BLE Lorraine : Vous militez également à Antibiolor, une association lorraine créée en 2003.

JB : « J’en suis le Vice-président depuis sa création. Il s’agit d’un réseau de soignants exerçant en établissements de soins ou en ville qui a pour objectif de promouvoir le meilleur usage des anti-infectieux en Lorraine et maintenant dans tout le Grand Est. Devenu AntibioEst, le réseau offre des formations aux médecins et fournit conseils et fiches pratiques sur le bon usage des antibiotiques. »

BLE Lorraine : Quel  pourrait être le rôle du patient pour limiter cette sur-prescription ?

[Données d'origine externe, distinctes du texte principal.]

# Carbohydrate metabolism > sucrose metabolism > biosynthesis > cytosolic fructose-bisphosphate aldolase

Organism: Setaria viridis
Source: MapMan bin assignment (PLAZA 5.0)

Genes assigned to this bin (3):
- LOC117852177 (fructose-bisphosphate aldolase 5, cytosolic)
- LOC117857168 (fructose-bisphosphate aldolase 1, cytoplasmic)
- LOC117857465 (fructose-bisphosphate aldolase 1, cytoplasmic)

Identifier: 3.1.2.2
Parent terms: is a Carbohydrate metabolism > sucrose metabolism > biosynthesis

JB : « On voit bien avec la campagne, « Les antibiotiques, c’est pas automatique », que les patients ont également une influence sur les prescriptions. Faire savoir au médecin que vous n’êtes pas venu chercher des antibiotiques mais un diagnostic et un traitement si nécessaire, que vous savez qu’une angine est souvent virale et que le test dont dispose gratuitement le médecin permet en moins de cinq minutes de ne prescrire des antibiotiques qu’aux 30 % des angines qui sont bactériennes, que brûlure en urinant n’est pas synonyme de cystite et qu’une simple bandelette urinaire permet de faire la part des chose, etc. Osez poser des questions : pourquoi vous ne me faites pas de test pour l’angine ? Pourquoi ne me proposez-vous pas de bandelette urinaire pour la cystite ? Et surtout, acceptez l’inacceptable : la majorité des infections virales guérissent toutes seules, et aucun antibiotique ne réduira la durée de la toux d’une bronchite qui traîne et qui vous empêche de dormir. Si les médecins et leurs patients (via également les pouvoirs publics) ne prennent pas rapidement conscience du drame qui se profile à court terme, ce sont nos enfants qui ne pourront plus bénéficier de ces médicaments fantastiques que sont les antibiotiques, qui ont permis depuis 70 ans qu’on ne meure plus de pneumonie ou d’infection urinaire. »

Jean-Marie MATHE, passionné de médias et correspondant local en Pays Boulageois, pour le Groupe BLE Lorraine.